Skills Minister Matthew Hancock has rejected calls for in-kind contributions towards apprenticeships to count as part of employers’ mandatory cash payments.

Mr Hancock re-affirmed his preference for mandatory cash contributions from employers after calls from the Confederation of British Industry (CBI) and the Association of Employment and Learning Providers (AELP)  for other elements to be taken into account.

He told delegates at day one (Monday, June 2) of the AELP annual conference that expecting bosses to play a greater role in designing apprenticeship frameworks and asking them to front up a third of the provider costs — with the government paying the rest — would help “deliver the skills employers need for their future”.

The figures are for a pilot employer-led funding model made up of five funding cap levels ranging from £3,000 to £27,000, with further public money, including extra cash for 16 to 18-year-old apprenticeships, potentially pushing the highest cap above £37,000.

But CBI skills director Neil Carberry told delegates that businesses wanted “co-investment not co-payment”, and used social media site Twitter to call for contributions other than cash to count towards the employer’s mandatory share of the cost.

He said: “We need the totality of an employer’s contribution taken into account, not just the cash —especially for the smallest.”

And an AELP spokesperson said: “Imposing mandatory cash contributions for all employers will mean that many employers will not engage with the programme. Contributions of all types should be encouraged and we should value non cash as highly as cash contributions.”

But when pressed on whether in-kind contributions should count, Mr Hancock said: “Of course there are wider costs to taking on apprentices, but those employers pay for what they value and value what they pay for.”

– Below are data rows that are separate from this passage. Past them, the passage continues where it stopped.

Organism: Aegilops tauschii
Source: MapMan bin assignment (PLAZA 5.0)

Genes assigned to this bin (1):
- AET7Gv20787200

MapMan bin: Protein biosynthesis > ribosome biogenesis > large ribosomal subunit (LSU) > LSU proteome > component RPP1
Identifier: 17.1.2.1.46
Parent terms: is a Protein biosynthesis > ribosome biogenesis > large ribosomal subunit (LSU) > LSU proteome
RNA biosynthesis > transcriptional regulation > NIN-like  transcription factor superfamily > transcription factor (NLP)
Sorghum bicolor, MapMan bin assignment (PLAZA 5.0)

Identifier: 15.5.6.2
Parent terms: is a RNA biosynthesis > transcriptional regulation > NIN-like  transcription factor superfamily

Genes assigned to this bin (5):
- LOC8057535 (protein NLP3)
- LOC8077550 (protein NLP3)
- LOC8074162 (protein NLP1)
- LOC8060198 (protein NLP2)
- LOC8085681 (protein NLP1)
Xylan degradation in Theobroma cacao

Organism: Theobroma cacao. PlantSEED functional roles with their genes and reactions; genes were assigned by protein similarity to curated Arabidopsis enzymes.

Endo-1,4-beta-xylanase A precursor (EC 3.2.1.8)
  genes: Thecc1EG031571t1, Thecc1EG006653t1, Thecc1EG034625t1, Thecc1EG034624t1
  1-4-beta-Xylan <=> 1-4-D-xylooligosaccharides
Beta-xylosidase (EC 3.2.1.37)
  genes: Thecc1EG007536t1, Thecc1EG021324t1
  H2O + 1-4-D-xylooligosaccharides <=> beta-D-Xylose

Class: Cell wall

MetaCyc pathways covered: (1,4)-β-D-xylan degradation
AGORA2 Parabacteroides distasonis ERR2230146: genome-scale metabolic model of Parabacteroides distasonis ERR2230146 (version 2.01)
AGORA2 reconstructs the metabolism of human-associated microbes: drafts from KBase/ModelSEED refined with the DEMETER pipeline (Heinken et al. 2023, PMID 36658342).

The model has 1294 reactions, 1189 metabolites and 692 genes. Metabolites by compartment: cytoplasm 973, extracellular 108, periplasm 108.
Reactions are grouped by the subsystem they have in other AGORA2 strains.

Subsystems (reactions, genes):
- Transport, periplasmatic: 214, 0
- Glycerophospholipid metabolism: 149, 20
- Exchange/demand reaction: 117, 110
- Fatty acid synthesis: 110, 14
- Nucleotide interconversion: 56, 32
- Cell wall biosynthesis: 40, 27
- Lipopolysaccharide biosynthesis: 30, 13
- Glycolysis/gluconeogenesis: 24, 35
- Vitamin B12 metabolism: 24, 12
- Folate metabolism: 24, 21
- Valine, leucine, and isoleucine metabolism: 23, 12
- Starch and sucrose metabolism: 23, 16
- Ubiquinone and other terpenoid-quinone biosynthesis: 20, 7
- Glycine, serine, alanine, and threonine metabolism: 20, 21
- Aminosugar metabolism: 19, 30
- Pentose phosphate pathway: 19, 22
- Peptide metabolism: 18, 5
- Arginine and proline metabolism: 17, 16
- Citric acid cycle: 16, 15
- NAD metabolism: 15, 11
- Pyruvate metabolism: 14, 22
- Methionine and cysteine metabolism: 14, 16
- Phenylalanine metabolism: 14, 11
- Vitamin B6 metabolism: 13, 8
- Histidine metabolism: 13, 11
- Terpenoid backbone biosynthesis: 13, 7
- Fructose and mannose metabolism: 13, 20
- Purine synthesis: 12, 11
- Vitamin B2 metabolism: 12, 11
- Pyrimidine synthesis: 12, 20
- Pyrimidine catabolism: 11, 7
- Purine catabolism: 10, 9
- CoA synthesis: 10, 9
- Respiration: 10, 5
- Alanine and aspartate metabolism: 9, 13
- Pentose and glucuronate interconversions: 8, 7
- Urea cycle: 8, 5
- Thiamine metabolism: 8, 6
- Tryptophan metabolism: 8, 7
- Glutamate metabolism: 8, 14
- Lysine metabolism: 7, 5
- Plant polysaccharide degradation: 7, 3
- Tyrosine metabolism: 6, 8
- Propanoate metabolism: 6, 14
- Glyoxylate and dicarboxylate metabolism: 6, 8
- Inositol phosphate metabolism: 5, 8
- Biotin metabolism: 5, 10
- Galactose metabolism: 5, 15
- Cholesterol metabolism: 4, 4
- Heme synthesis: 4, 0
- Drug metabolism: 4, 0
- Unassigned: 4, 6
- Fatty acid oxidation: 3, 7
- Glutathione metabolism: 3, 6
- ROS detoxification: 3, 9
- Nucleotide sugar metabolism: 2, 6
- tRNA Charging: 2, 1
- Tetrahydrobiopterin metabolism: 2, 2
- Nucleotide salvage pathway: 2, 1
- Oxidative phosphorylation: 2, 0
- Others: 2, 2
- Sulfur metabolism: 2, 3
- Aminobenzoate degradation: 1, 4
- Butanoate metabolism: 1, 3
- Phosphonate and phosphinate metabolism: 1, 1
- Beta-alanine metabolism: 1, 1
- Benzoate degradation: 1, 3
- Miscellaneous: 1, 1
- Squalene and cholesterol synthesis: 1, 1
- Aminophosphonate metabolism: 1, 1
- Lipoate metabolism: 1, 1
- Reactions with no subsystem: 1, 0
Coenzyme metabolism > molybdenum cofactor biosynthesis > molybdopterin biosynthesis
Zea mays, MapMan bin assignment (MapMan store resource 537)

Identifier: 7.1.2
Parent terms: is a Coenzyme metabolism > molybdenum cofactor biosynthesis
Child terms with annotated genes: Coenzyme metabolism > molybdenum cofactor biosynthesis > molybdopterin biosynthesis > sulphurylase (CNX5) (3); Coenzyme metabolism > molybdenum cofactor biosynthesis > molybdopterin biosynthesis > molybdopterin synthase complex (3)

Coenzyme metabolism > molybdenum cofactor biosynthesis > molybdopterin biosynthesis > sulphurylase (CNX5) (3):
LOC100191959, LOC100280109, LOC103638013

Coenzyme metabolism > molybdenum cofactor biosynthesis > molybdopterin biosynthesis > molybdopterin synthase complex (3):
- LOC100281638 (molybdenum cofactor synthesis protein 2A)
- LOC100284923 (uncharacterized LOC100284923)
- LOC103655479 (molybdopterin synthase sulfur carrier subunit)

And Professor Alison Wolf, author of the 2011 report on vocational education, seemed to back the government, taking to Twitter to argue that in-kind contributions would be difficult to measure. She said: “Contributions ‘in-kind’, for anything,  are almost impossible to audit and very, very easy to list on a form.”

Mr Hancock told delegates: “If we call it co-investment and the substance is exactly the same, then I’m quite happy to take on board that proposition, and we will do a search of all our publications to change the word co-payment to co-investment if that helps.

“But on the substance of it, the reason why I’m such a strong supporter of co-investment is that the benefits of apprenticeships come to the apprentice themselves, to the employers and to the government. Under the existing system, many of the payments that we make to you [providers] are not known about by the employer.

“Many employers don’t know the value of training that you are providing and it’s very hard for us as the government to drive value for money directly because we have to do it through regulation which comes out of the other end of the sausage machine with bureaucracy.”

It is believed to be the first time a mandatory cash contribution will have been required from apprentice employers. It comes two years after a review of apprenticeships by former BBC Dragons’ Den investor Doug Richard recommended an employer-led system.

However, the government has not revealed how it will pay its share with the results of the latest consultation, which ended on May 1, proposing a PAYE or credit account system yet to be published.

But Mr Carberry told the conference the system had to be right for all businesses, big and small.

He said: “We want the right frameworks, they have to be relevant, particularly in apprenticeships’ case. We want the right structure, they have to be flexible, you have to live with the fact that businesses need to do business as well as change people for the long term. They have got to come at the right cost, and for us that has to mean co-investment, not co-payment.

“We are comfortable as an organisation with the idea that companies contribute to the apprenticeships they run, but that has to come on the basis that it makes sense to a company and co-investment has to be the principle we use.”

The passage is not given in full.